Yep! A new and improved story about finding love on the interwebz! XDDD I got this idea from watching that one commercial for you know that one where the guy goes "she gets to pick, daddy gets to pay" God, I love that one! I find that one so cute! I mean, how could you not like that man! I know I do!

Ehm, so anyways, back to what I was saying. I decided "why can't Hinata and Sasuke find each other through the interwebz?" We all know Sasuke doesn't like to date for obvious reasons, Hinata is much too shy, and Hanabi was into helping her sister get the guy . . . or that's what we make her out to be, from what I've read anyways . . .

Well anyways, here's my redition of EHarmony, EMatch, EWhatever. Com!

Harmony. Net begins now!


"Ehhhh?!" Hinata stared at her younger sister, Hanabi, who was leafing through the steel racks of clothes Hinata had designed and made herself. "You d-did what?"

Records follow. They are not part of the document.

microRNA set: GO0000722 telomere maintenance via recombination
Species: Homo sapiens
Database: miEAA, miRWalk GO mature

microRNAs (41):
- hsa-let-7b-5p
- hsa-miR-744-5p
- hsa-miR-31-5p
- hsa-miR-125b-5p
- hsa-miR-215-5p
- hsa-miR-146a-5p
- hsa-miR-339-5p
- hsa-miR-20a-5p
- hsa-miR-18a-5p
- hsa-miR-1301-3p
- hsa-miR-324-3p
- hsa-miR-130b-3p
- hsa-miR-124-3p
- hsa-miR-484
- hsa-miR-15a-5p
- hsa-miR-324-5p
- hsa-miR-192-5p
- hsa-miR-1229-3p
- hsa-miR-335-5p
- hsa-miR-24-3p
- hsa-miR-186-5p
- hsa-miR-26b-5p
- hsa-miR-130b-5p
- hsa-miR-16-5p
- hsa-miR-1226-3p
- hsa-miR-92a-3p
- hsa-let-7e-5p
- hsa-miR-197-3p
- hsa-miR-149-5p
- hsa-miR-615-3p
- hsa-miR-29a-3p
- hsa-miR-93-5p
- hsa-miR-222-3p
- hsa-miR-103a-3p
- hsa-miR-30a-5p
- hsa-miR-183-5p
- hsa-miR-193b-3p
- hsa-miR-196a-5p
- hsa-miR-34a-5p
- hsa-miR-1-3p
- hsa-miR-19b-3p
Disease: Peutz-Jeghers syndrome
Species: Xenopus tropicalis
Database: Alliance of Genome Resources disease annotations
Description: An intestinal disease characterized by melanocytic macules of the lips, buccal mucosa, and digits; multiple gastrointestinal hamartomatous polyps; and an increased risk of various neoplasms that has material basis in heterozygous mutation in the serine/threonine kinase STK11 gene on chromosome 19p13.
Identifier: DOID:3852
Synonyms: periorificial lentiginosis syndrome; Peutz Jegher's syndrome; Peutz Jeghers polyp; Peutz Jeghers Polyposis; Peutz-Jegher syndrome; PJS
Parent terms: is a intestinal disease; is a Cronkhite-Canada syndrome; is a Lentigo; is a Hereditary Neoplastic Syndromes
Evidence codes: IEA electronic annotation

Associated genes (1):
- stk11 (serine/threonine kinase 11): implicated via orthology, IEA based on STK11 (Hsa), Stk11 (Mmu), par-4 (Cel)
anaphase-promoting complex binding
Arabidopsis thaliana, Gene Ontology annotations

Binding to an anaphase-promoting complex. A ubiquitin ligase complex that degrades mitotic cyclins and anaphase inhibitory protein, thereby triggering sister chromatid separation and exit from mitosis.

Identifier: GO:0010997
Synonyms: APC binding
Parent terms: is a protein-containing complex binding
Aspect: molecular function
Evidence codes: IBA biological aspect of ancestor; IDA direct assay; IEA electronic annotation

Genes annotated directly (1):
- SAMBA (valine-tRNA ligase): enables, IDA PMID:22869741; IEA; IBA

Genes annotated directly: enables, IEA; IBA (9):
- CDC20.4 (Transducin family protein / WD-40 repeat family protein)
- FZR2 (FIZZY-related 2)
- CDC20.3 (cell division cycle 20.2, cofactor of APC complex-like protein)
- AT5G27945 (Transducin/WD40 repeat-like superfamily protein)
- FZR3 (FIZZY-related 3)
- CDC20.1 (Transducin family protein / WD-40 repeat family protein)
- CDC20.2 (Transducin family protein / WD-40 repeat family protein)
- CCS52A2 (cell cycle switch protein 52 A2)
- CDC20.5 (cell division cycle 20.2, cofactor of APC complex-like protein)
Organism: Homo sapiens
Source: Enrichr
Each entry lists genes associated with a disease.

ALDH7A1, WDR37, POMT1, ATP1A3, MAGEL2 (VENTRICULOMEGALY)
FOXP1, CERS1, NODAL, ACVR2B, MMP21 (VISCERAL HETEROTAXY)
GUCY2D, BBS12, ABCA4, ALMS1, NR2E3, PAX6, MAPRE2 (VISUAL IMPAIRMENT)
CYP27B1, VDR, CYP2R1, PRSS58, PHEX (VITAMIN D-DEPENDENT RICKETS)
FTH1, MYH9, PRPH2, IMPG1, BEST1, IMPG2 (VITELLIFORM MACULAR DYSTROPHY)
EDNRB, EDN3, MITF, SOX10, PAX3 (WAARDENBURG SYNDROME)
FKRP, CELSR1, POMT1, RXYLT1, FKTN (WALKER-WARBURG CONGENITAL MUSCULAR DYSTROPHY)
WT1, REST, GPC4, GPC3, BRCA2, IGF2, TRIM28 (WILMS TUMOR)
POLA1, MED12, NEXMIF, SHROOM4, HUWE1 (X-LINKED INTELLECTUAL DISABILITY)
PRKN, SYNJ1, LRRK2, VPS13C, GBA1, THAP1, BSCL2 (YOUNG-ONSET PARKINSON DISEASE)
PEX19, RBM48, PEX5, ZNF260, PEX6, PEX10, PEX2 (ZELLWEGER SPECTRUM DISORDERS)

Collection: ClinVar 2025
HP_SLEEP_RELATED_BREATHING_DISORDERS
Homo sapiens, MSigDB 2026.2.Hs, Human Phenotype Ontology

Sleep-related breathing disorders. Conditions of abnormal and difficult respiration during sleep, including chronic snoring and sleep apnea. [PMID:29779616, PMID:34191224]

Exact source: HP:5200283

Members (188):
ABCC9, ACBD6, ADAMTSL2, ADRA2A, AFF4, AHDC1, AIP, ALPK3, AMOTL1, ARCN1, ARL3, ARSB, ASCC3, ASCL1, ASNS, ASXL1, ATN1, ATP1A2, ATXN7L3, BICD2, BMP2, BRAF, C2CD3, CA2, CACNA1C,
CACNA1I, CACNA2D1, CAPRIN1, CCDC47, CDC42BPB, CDK13, CEP57, CHAMP1, CNBP, COL13A1, COLQ, COQ2, CREBBP, CRELD1, CTNNB1, CTSH, CTSK, DCTN1, DDB1, DHRS3, DHRSX, DKK1, DMD, DNA2, DNM1L,
DOT1L, DPH1, DPH2, DPH5, DVL1, EDN1, EP300, EXOC2, EXT2, FBN1, FBXO28, FEM1B, FGFR2, FGFR3, FLCN, FLNA, FLVCR1, FXN, FXR1, GABRG2, GNAI3, GNE, GNPTAB, GPR101, GRB10,
GRHL3, GRIN1, GRIN2A, GSN, GUSB, H4C5, HCRT, HEPHL1, HERC2, HLA-DQB1, HLA-DRB1, HNRNPC, HRAS, HSPB8, IDS, IDUA, KCNK3, LAMB2, LARP7, LRPPRC, LRRC32, LRRC7, LTBP3, MAGEL2, MARK2,
MCM3AP, MED16, MED27, MKRN3, MOG, MRPS34, MSL2, MUSK, MYT1L, NAA80, NACC1, NADK2, NCAPG2, NDN, NDUFAF2, NDUFS2, NEFH, NFIX, NGLY1, NONO, NOTCH3, NPAP1, NUP54, OCA2, P2RY11,
PABPN1, PCGF2, PHOX2B, PIGT, PIK3CA, PLCB4, POGZ, PRKAR1A, PRKAR1B, PRMT7, PRNP, PRPH, PRPS1, PRR12, PTBP1, PTH1R, PWAR1, PWRN1, RAB11B, RAI1, RECQL4, RERE, RET, RFC4, RNH1,
RNU2-2, RNU5B-1, RPS6KA3, RUNX2, SATB2, SH3BP2, SIM1, SIN3A, SKI, SLC32A1, SNORD115-1, SNORD116-1, SNRPN, SOD1, SOX17, SOX9, SPOP, SRPX2, SYT1, TCF4, TERT, TGFBR1, TM2D3, TNFSF4, TNNT1,
TRPV4, TSPYL1, TWIST1, UBAP2L, UBB, USP7, VPS51, WSB2, ZBTB7A, ZFX, ZMYM2, ZNF365, ZNF462
alveolar secondary septum development
Mus musculus, Gene Ontology annotations

The progression of a secondary alveolar septum over time, from its formation to the mature structure. A secondary alveolar septum is a specialized epithelium that subdivides the initial saccule.

Identifier: GO:0061144
Parent terms: is a lung epithelium development; part of lung saccule development
Aspect: biological process
Evidence codes: IGI genetic interaction; IMP mutant phenotype

Genes annotated directly (4):
- Fosl2 (fos-like antigen 2): acts upstream of or within, IMP PMID:28818870
- Fgfr3 (fibroblast growth factor receptor 3): acts upstream of or within, IGI with Fgfr4 (results in development of alveolar septum) PMID:9716527
- Foxa1 (forkhead box A1): acts upstream of or within, IMP PMID:16214823
- Fgfr4 (fibroblast growth factor receptor 4): acts upstream of or within, IGI with Fgfr3 (results in development of alveolar septum) PMID:9716527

Hanabi rolled her lilac-colored eyes, lifting an ivory hand to run it through her glossy, auburn blow-out. "Oh, puh-lease, onee-san, we both know you need this."

"No! I-I disagree, H-Hanabi!" Hinata folded a pomegranate-colored blouse and set it on a white shelf that sat against the wall beside a bay window. "I-I have t-too many t-things to d-do and p-possibly not e-enough time."

"You lie," Hanabi smirked, placing her hands on the hips of her tomato-red Ella Moss sleeveless trench dress cinched with a silver-buckled braided brown belt. "You have more than enough time, onee-san. This store will be up in a matter of days, so rest a bit."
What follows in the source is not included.